University application form

The following piece was originally published by The Marshall Project, a nonprofit news organization focused on the US criminal justice system.  Even though criminal records and school disciplinary records are entirely distinct, they both pose similar, often unjust, obstacles to higher education.  Consideration of both types of records in the admissions process can have the troubling effect of excluding qualified and motivated young people — particularly those from minority communities — from America’s colleges and universities because of past mistakes that have little to do with academic potential or the protection of public safety.

The story is familiar: a high school student grabs another student’s iPhone at lunch and tries to sell it. He is caught, arrested, and booked into juvenile hall. He is also suspended. If universities and colleges follow the recent recommendation of the Obama administration, colleges will not consider the student’s criminal record in the initial stages of the admissions process. These recommendations, contained in a recently released “Dear Colleague” letter by Education Secretary John B. King, represent a significant step in removing barriers to education for people with criminal records. And just this week, over a dozen colleges and universities signed on to the White House’s Fair Chance Higher Education Pledge.

Unfortunately, the letter and the pledge are silent about another common question on college applications: Have you ever been suspended or expelled from school? For the teenager who stole the phone, this means that while his criminal record may not ruin his chance to be admitted to college, his school disciplinary record just might.
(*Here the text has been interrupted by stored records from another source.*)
Miscellaneous in Homo sapiens
Subsystem of reconA (resendislab/Modeling_Heterogeneity_Cancer_Metabolism_MICOM), a genome-scale metabolic model of Homo sapiens. It holds 4 reactions and 22 genes.

1. alcohol dehydrogenase (methanol), EC 1.1.1.1
   NAD(1-) + methanol ⇌ proton + NADH(2-) + formaldehyde  (cytoplasm)
   Genes: ADHFE1 or (ADH1A and ADH1B) or (ADH1A and ADH1C) or ADH1A or (ADH1B and ADH1C) or ADH1B or ADH1C or ADH4 or ADH5 or ADH6 or ADH7 or PTGR3
   Evidence: PMID 11128434, 11762128, 12592711, 9806434

2. carboxylic acid dissociation, EC 4.2.1.1
   water + carbon dioxide ⇌ proton + hydrogencarbonate  (cytoplasm)
   Genes: CA1 or CA12 or CA14 or CA2 or CA3 or CA4 or CA6 or CA7 or CA9 or CA13
   Evidence: PMID 11101628, 11172051, 11676494, 14600151, 7574487

3. carboxylic acid dissociation, EC 4.2.1.1
   water + carbon dioxide ⇌ proton + hydrogencarbonate  (mitochondrion)
   Genes: CA5A or CA5B
   Evidence: PMID 10677517

4. Peroxidase (multiple substrates), EC 1.11.1.7
   hydrogen peroxide + methanol → 2 water + formaldehyde  (lysosome)
   Genes: MPO
   Evidence: PMID 10777476, 14972011
   Note: RS/TV (6/3/05) Peroxidases can act on a variety of substrates which are oxidized, not just methanol.
- 16 NADPH + Acetyl-CoA + 23 H+ + 8 Malonyl-CoA → 7 H2O + 16 NADP + 9 CoA + 8 CO2 + ocdca in the cytosol. b-ketoacyl synthetase (n-C18:0) (EC 2.3.1.41), no gene assigned.
- ATP + CoA + H+ + ocdca → PPi + AMP + strcoa in the cytosol. fatty-acid-CoA ligase (octadecanoate transport via vectoral Co-A coupling) (EC 6.2.1.3), no gene assigned.
- strcoa + 1-octadecanoyl-sn-glycerol 3-phosphate → CoA + 1,2-dioctadecanoyl-sn-glycerol 3-phosphate in the cytosol. stearoyl-1-acylglycerol-3-phosphate O-acyltransferase (EC 2.3.1.51), no gene assigned.
- CTP + 1,2-dioctadecanoyl-sn-glycerol 3-phosphate ⇌ PPi + CDP-1,2-dioctadecanoylglycerol in the cytosol. CDP-diacylglycerol synthetase (n-C18:0) (EC 2.7.7.41), no gene assigned.
- Glycerol-3-phosphate + CDP-1,2-dioctadecanoylglycerol ⇌ CMP + Phosphatidylglycerophosphate dioctadecanoyl in the cytosol. Phosphatidylglycerol synthase (n-C18:0) (EC 2.7.8.5), no gene assigned.
- L-Serine + CDP-1,2-dioctadecanoylglycerol → CMP + H+ + phosphatidylserine dioctadecanoyl in the cytosol. Phosphatidylserine syntase (n-C18:0) (EC 2.7.8.8), no gene assigned.
- 2 H+ + phosphatidylserine dioctadecanoyl ⇌ CO2 + phosphatidylethanolamine dioctadecanoyl in the cytosol. Phosphatidylserine decarboxylase (n-C18:0) (EC 4.1.1.65), no gene assigned.
- H2O + phosphatidylethanolamine dioctadecanoyl ⇌ 3 H+ + ocdca + L-2-Lysophosphatidylethanolamine in the cytosol. Phospholipase A2 (phosphatidylethanolamine, n-C18:0) (periplasm) (EC 3.1.1.4), no gene assigned.
- H2O + H+ + L-2-Lysophosphatidylethanolamine → Glycerophosphoethanolamine + ocdca in the cytosol. Lysophospholipase L1 (2-acylglycerophosphoethanolamine, n-C18:0) (periplasm) (EC 3.1.1.5), no gene assigned.
- H2O + L-2-Lysophosphatidylethanolamine → H+ + Glycerophosphoethanolamine + octadecenoate in the cytosol. Lysophospholipase L1 (2-acylglycerophosphoethanolamine, n-C18:1) (periplasm) (EC 3.1.1.5), no gene assigned.
- ATP + CoA + H+ + octadecenoate → PPi + AMP + Octadecenoyl-CoA in the cytosol. fatty-acid-CoA ligase (octadecenoate transport via vectoral Co-A coupling) (EC 6.2.1.3), no gene assigned.
- H2O + 1,2-dioctadecanoyl-sn-glycerol 3-phosphate → H+ + ocdca + 1-octadecanoyl-sn-glycerol 3-phosphate in the cytosol. Phospholipase A2 (phosphatidate, n-C18:0) (periplasm) (EC 3.1.1.4), no gene assigned.
- Octadecanoyl-ACP + 1-octadecanoyl-sn-glycerol 3-phosphate → ACP + 1,2-dioctadecanoyl-sn-glycerol 3-phosphate in the cytosol. 1-octadecanoyl-sn-glycerol 3-phosphate O-acyltransferase (n-C18:0) (EC 2.3.1.51), no gene assigned.
- CoA + Myristoyl-ACP ⇌ Myristoyl-CoA + ACP in the cytosol. tetradecanoyl-ACP:[acyl-carrier-protein] transferase (EC 2.3.1.1), no gene assigned.
- Glycerol-3-phosphate + Myristoyl-CoA → CoA + 1-tetradecanoyl-sn-glycerol 3-phosphate in the cytosol. myristoyl-glycerol-3-phosphate O-acyltransferase (EC 2.3.1.15), no gene assigned.
- Myristoyl-ACP + 1-tetradecanoyl-sn-glycerol 3-phosphate → ACP + 1,2-ditetradecanoyl-sn-glycerol 3-phosphate in the cytosol. 1-tetradecanoyl-sn-glycerol 3-phosphate O-acyltransferase (n-C14:0) (EC 2.3.1.51), no gene assigned.
- Tetradecenoyl-ACP + 1-tetradec-7-enoyl-sn-glycerol 3-phosphate ⇌ ACP + 1,2-ditetradec-7-enoyl-sn-glycerol 3-phosphate in the cytosol. 1-tetradec-7-enoyl-sn-glycerol 3-phosphate O-acyltransferase (n-C14:1) (EC 2.3.1.51), no gene assigned.
- Octadecenoyl-ACP + 1-octadec-11-enoyl-sn-glycerol 3-phosphate ⇌ ACP + 1,2-dioctadec-11-enoyl-sn-glycerol 3-phosphate in the cytosol. 1-octadec-7-enoyl-sn-glycerol 3-phosphate O-acyltransferase (n-C18:1) (EC 2.3.1.51), no gene assigned.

More than 3 million students are either suspended or expelled from schools each year and when they are, a discipline record is generated. While the barriers created by criminal records have begun to receive much-needed attention, the barriers created by school discipline records have been largely overlooked. The Department of Education report that accompanies King’s letter mentions school records only in passing, without taking a firm position. Like criminal records, school discipline records can, and do, jeopardize young people’s chances to succeed. Like criminal records, school records are a scarlet letter.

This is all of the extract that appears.